_WHAT TO WORK ON_: With the line containing "2-Oxoglutarate + N-acetyl-LL-2,6-diaminopimelate" as the start and the line containing "12. UDP-N-acetylmuramoyl-L-alanyl-D-glutamyl-meso-2,6-, EC" as the end, transcribe that span of the entries below exactly, including both.

_ENTRIES SHOWN_:
One subsystem of Gut microbiome atlas model msp_1277, a genome-scale metabolic model of unclassified Acidaminococcus (metagenomic species pangenome msp_1277): 15 reactions.
The model file names no subsystems; reactions are grouped by the subsystem or pathway that their identifiers have in BiGG, VMH, KEGG or MetaCyc.

1. L-2-Aminoadipate:2-oxoglutarate aminotransferase, EC 2.6.1.39
   2-Oxoglutarate + L-2-Aminoadipate <-> L-Glutamate + 2-Oxoadipate  (cytosol)

2. Acetyl-L,L-diaminopimelate aminotransferase, EC 2.6.1.-
   2-Oxoglutarate + N-acetyl-LL-2,6-diaminopimelate <-> L-Glutamate + L-2-Acetamido-6-oxopimelate  (cytosol)

3. N-Succinyl-L-2,6-diaminoheptanedioate:2-ocoglytarate, EC 2.6.1.17
   2-Oxoglutarate + N-Succinyl-L-2,6-diaminopimelate <-> L-Glutamate + N-Succinyl-L-2-amino-6-oxopimelate  (cytosol)

4. Acetyl-CoA:L-2,3,4,5-tetrahydrodipicolinate N2-acetyltransferase, EC 2.3.1.89
   H2O + Acetyl-CoA + tetrahydrodipicolinate <-> CoA + L-2-Acetamido-6-oxopimelate  (cytosol)

5. N6-Acetyl-LL-2,6-diaminoheptanedioate amidohydrolase, EC 3.5.1.47
   H2O + N-acetyl-LL-2,6-diaminopimelate -> Acetate + LL-2,6-Diaminopimelate  (cytosol)

6. N-Succinyl-LL-2,6-diaminoheptanedioate amidohydrolase, EC 3.5.1.18
   H2O + N-Succinyl-L-2,6-diaminopimelate <-> Succinate + LL-2,6-Diaminopimelate  (cytosol)

7. LL-2,6-Diaminoheptanedioate 2-epimerase, EC 5.1.1.7
   LL-2,6-Diaminopimelate <-> meso-2,6-Diaminopimelate  (cytosol)

8. meso-2,6-Diaminoheptanedioate carboxy-lyase, EC 4.1.1.20
   H+ + meso-2,6-Diaminopimelate -> CO2 + L-Lysine  (cytosol)

9. N6-(L-1,3-Dicarboxypropyl)-L-lysine:NAD+ oxidoreductase, EC 1.5.1.7
   NADH + 2-Oxoglutarate + L-Lysine + H+ -> H2O + NAD + Saccharopine  (cytosol)

10. meso-2,6-diaminoheptanedioate:NADP+ oxidoreductase (deaminating), EC 1.4.1.16
   H2O + NADP + meso-2,6-Diaminopimelate <-> NADPH + NH3 + H+ + L-2-Amino-6-oxopimelate  (cytosol)

11. UDP-N-acetylmuramoyl-L-alanyl-D-glutamate:meso-2,6-, EC 6.3.2.13
   ATP + meso-2,6-Diaminopimelate + UDP-N-acetylmuramoyl-L-alanyl-D-glutamate -> ADP + Phosphate + H+ + UDP-N-acetylmuramoyl-L-alanyl-D-gamma-glutamyl-meso-2-6-diaminopimelate  (cytosol)

12. UDP-N-acetylmuramoyl-L-alanyl-D-glutamyl-meso-2,6-, EC 6.3.2.10, 6.3.2.15
   ATP + Ala-Ala + UDP-N-acetylmuramoyl-L-alanyl-D-gamma-glutamyl-meso-2-6-diaminopimelate -> ADP + Phosphate + H+ + UDP-N-acetylmuramoyl-L-alanyl-D-glutamyl-6-carboxy-L-lysyl-D-alanyl- D-alanine  (cytosol)

13. LL-2,6-diaminoheptanedioate:2-oxoglutarate aminotransferase, EC 2.6.1.83
   2-Oxoglutarate + LL-2,6-Diaminopimelate -> H2O + L-Glutamate + H+ + tetrahydrodipicolinate  (cytosol)

14. 2,3,4,5-Tetrahydrodipicolinate:NAD+ oxidoreductase, EC 1.3.1.26
   NAD + tetrahydrodipicolinate <-> NADH + H+ + Dihydrodipicolinate  (cytosol)

15. 2,3,4,5-Tetrahydrodipicolinate:NADP+ oxidoreductase, EC 1.3.1.26
   NADP + tetrahydrodipicolinate <-> NADPH + H+ + Dihydrodipicolinate  (cytosol)

Subsystem: Lysine biosynthesis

_YOUR SOLUTION_:
   2-Oxoglutarate + N-acetyl-LL-2,6-diaminopimelate <-> L-Glutamate + L-2-Acetamido-6-oxopimelate  (cytosol)

3. N-Succinyl-L-2,6-diaminoheptanedioate:2-ocoglytarate, EC 2.6.1.17
   2-Oxoglutarate + N-Succinyl-L-2,6-diaminopimelate <-> L-Glutamate + N-Succinyl-L-2-amino-6-oxopimelate  (cytosol)

4. Acetyl-CoA:L-2,3,4,5-tetrahydrodipicolinate N2-acetyltransferase, EC 2.3.1.89
   H2O + Acetyl-CoA + tetrahydrodipicolinate <-> CoA + L-2-Acetamido-6-oxopimelate  (cytosol)

5. N6-Acetyl-LL-2,6-diaminoheptanedioate amidohydrolase, EC 3.5.1.47
   H2O + N-acetyl-LL-2,6-diaminopimelate -> Acetate + LL-2,6-Diaminopimelate  (cytosol)

6. N-Succinyl-LL-2,6-diaminoheptanedioate amidohydrolase, EC 3.5.1.18
   H2O + N-Succinyl-L-2,6-diaminopimelate <-> Succinate + LL-2,6-Diaminopimelate  (cytosol)

7. LL-2,6-Diaminoheptanedioate 2-epimerase, EC 5.1.1.7
   LL-2,6-Diaminopimelate <-> meso-2,6-Diaminopimelate  (cytosol)

8. meso-2,6-Diaminoheptanedioate carboxy-lyase, EC 4.1.1.20
   H+ + meso-2,6-Diaminopimelate -> CO2 + L-Lysine  (cytosol)

9. N6-(L-1,3-Dicarboxypropyl)-L-lysine:NAD+ oxidoreductase, EC 1.5.1.7
   NADH + 2-Oxoglutarate + L-Lysine + H+ -> H2O + NAD + Saccharopine  (cytosol)

10. meso-2,6-diaminoheptanedioate:NADP+ oxidoreductase (deaminating), EC 1.4.1.16
   H2O + NADP + meso-2,6-Diaminopimelate <-> NADPH + NH3 + H+ + L-2-Amino-6-oxopimelate  (cytosol)

11. UDP-N-acetylmuramoyl-L-alanyl-D-glutamate:meso-2,6-, EC 6.3.2.13
   ATP + meso-2,6-Diaminopimelate + UDP-N-acetylmuramoyl-L-alanyl-D-glutamate -> ADP + Phosphate + H+ + UDP-N-acetylmuramoyl-L-alanyl-D-gamma-glutamyl-meso-2-6-diaminopimelate  (cytosol)

12. UDP-N-acetylmuramoyl-L-alanyl-D-glutamyl-meso-2,6-, EC 6.3.2.10, 6.3.2.15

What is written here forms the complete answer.